To say that he is the greatest batsman I have ever seen so far is to put it mildly. A controversial statement perhaps, considering that there have been so many outstanding batsmen, and some great batsmen that I have played with and against. But, having seen them all, there is no doubt in my mind that Rohan Kanhai was quite simply the best of them all.
Sir Gary Sobers came quite close to being the best batsman, but he was the greatest cricketer ever, and could do just about anything. But as a batsman, I thought Rohan Kanhai was just a little bit better." In his book “Living For Cricket,” the revered Clive Lloyd definitively said that he regarded Kanhai as “the finest batsman Guyana has produced.”
Kanhai’s greatness lies to a great degree with his connection to history, and the way he overcame the social and political forces which sought to subdue him in his time. A captivating player, he carried the hopes and aspirations of his countrymen during a period of political deprivation in their collective history, where his sweet successes or bitter failures mirrored theirs in the shakles of colonialism.
They celebrated when Kanhai shone, brooded when he failed. In my boyhood days, just like how our parents laid the foundations for whatever success we achieve in life, there were also shining stars like Rohan Kanhai, Gary Sobers, Lance Gibbs, Cheddi Jagan and V.S. Naipaul who inspired youngsters like myself that, like them, we too could one day reach the pinnacle of international fame.
With his showmanship and range of breathtaking strokes, few batsmen will ever attain the idolatry of Kanhai.
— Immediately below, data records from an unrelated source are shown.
# Exopolysaccharide biosynthesis - Rhizobium acidisoli
KEGG pathway rad00543
Organism: Rhizobium acidisoli (Prokaryotes > Bacteria > Alphaproteobacteria > Rhizobium)
Class: Metabolism > Glycan biosynthesis and metabolism

Extracellular polysaccharides or exopolysaccharides (EPS) are diverse macromolecules synthesized by microorganisms and secreted into the surrounding environment. Major parts of biofilms for bacterial communities are formed by exopolysaccharides, such as colonic acid, alginate, Psl polysaccharide, poly-N-acetyl-glucosamine and vibrio polysaccharide. Other examples of EPSs include amylovoran and stewartan in plant-pathogenic bacteria, as well as industrially used xanthan.

## Genes
  cysE (CO657_07995): serine O-acetyltransferase [K00640; EC 2.3.1.30]
  cysE (CO657_17415): serine O-acetyltransferase [K00640; EC 2.3.1.30]
  CO657_23745: hypothetical protein [K00640; EC 2.3.1.30]
  CO657_19390: glycosyltransferase [K13657; EC 2.4.1.252]
  CO657_16060: sugar transferase [K16566]
  CO657_16110: sugar transferase [K16566]
  CO657_21555: acyltransferase [K16568]
  CO657_15765: sugar transferase [K25902]
  CO657_15240: glucuronosyltransferase [K25903]
  CO657_15245: glucuronosyltransferase [K25904]
  CO657_15235: glycosyltransferase family 2 protein [K25905]
  CO657_15195: glycosyltransferase [K25906; EC 2.4.1.-]
  CO657_15230: glycosyltransferase family 2 protein [K25907]
  CO657_15225: glycosyltransferase family 2 protein [K25908]
  CO657_15220: galactosyl transferase [K25911]
  CO657_15200: acyltransferase [K25912]
  CO657_15205: polysaccharide pyruvyl transferase family protein [K21154; EC 2.5.1.98]
  CO657_15215: exopolysaccharide biosynthesis protein [K25913]
Organism: Rattus norvegicus (translated from human by orthology)

Regulation collected from pathway and interaction resources:
Nedd8 (Ubiquitin-like protein NEDD8) acts on [this gene product] [ACSN, HINT, HPRD, InnateDB; PMID 18805092, 19250909, 9694792, 31973889, 34642328, 16620772, 21145461]
A0A0G2JSI8 regulates transcription of [this gene product] [HTRIdb; PMID 20610535]
Binding partners, no direction known: A6HNB7 [HINT, HPRD, SPIKE; PMID 17041588, 26496610, 30945288, 31973889, 33961781, 18593899, 16964240, 17145710]; A6I047 [HINT, HPRD, IntAct, SPIKE; PMID 17041588, 17392787, 19651607, 22118460, 23238014, 26496610, 28446751, 29499938, 30945288, 31973889, 33961781, 35271311, 18593899, 17145710]; A6IWJ5 [HINT, SPIKE; PMID 17041588, 30945288, 31973889, 33961781, 17145710]; Cand1 [DIP, HINT, HPRD, InnateDB, IntAct, SPIKE; PMID 25435324, 12504026, 12609982, 22118460, 26496610, 31973889, 21145461, 17145710]; Cop1 [HINT, SPIKE; PMID 17041588, 31973889, 17145710]; Cops5 [HINT, InnateDB; PMID 19615732, 23238014, 26496610, 30945288, 31973889, 33961781, 21145461]; Cops6 [HINT, InnateDB; PMID 19615732, 26496610, 33961781, 21145461]; Dcun1d1 [HINT, InnateDB; PMID 18826954, 19617556, 23201271, 31973889, 21145461]; Dda1 [HINT, SPIKE; PMID 26496610, 31973889, 16949367]; Dtl [HINT, SPIKE; PMID 17041588, 24962565, 26496610, 31973889, 33961781, 17145710]; Grwd1 [HINT, SPIKE; PMID 17041588, 23238014, 30945288, 17145710]; Rbx1 [HINT, HPRD, IntAct, SPIKE; PMID 19250909, 23238014, 26496610, 28446751, 29499938, 30945288, 31973889, 33961781, 34026424, 12609982, 17145710]

Target: A6JMK5
Identifier: A6JMK5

He was a born favorite. Although one never to chase after batting records, Kanhai nevertheless achieved an impressive array of memorable milestones.
For example, although Tendulkar is the modern icon of batsmanship, he has never scored a test century in each innings of a test match as Kanhai did against as worthy an opponent as Australia, at Adelaide in 1960-61, nor top the batting averages in an English season as he did in 1975 with an average of 82.53, nor share in such high wicket partnerships in First Class cricket as he did with J.A. Jameson-465*, Warwickshire v. Gloucestershire, 1974, second wicket and with K. Ibadulla-402, Warwickshire v. Notts, 1968, fourth wicket.
And who would not help but admire his one day average of 55 runs per innings? Or, notwithstanding the fact that statistics were always the furthest thing from his mind, appreciate that he scored 83 first class centuries, and countless 90’s, each innings a spectator’s dream?
Rohan opened the doors for Clive Lloyd, Roy Fredericks, Alvin Kallicharran, Shivnarine Chanderpaul, Roger Harper, Ramnaresh Sarwan and others to follow. Perhaps "opened" is a mild word. Kanhai blasted the door open for other Guyanese to follow.
After all, his book was aptly entitled, "Blasting for Runs." In fact, Gavaskar, Kallicharran and Bob Marley named their sons after Rohan Kanhai, a testimony to Kanhai's genius. Gavaskar also hoped that his son Rohan would be at least half as good as the original Rohan Babulal Kanhai, which he said would make him very proud indeed!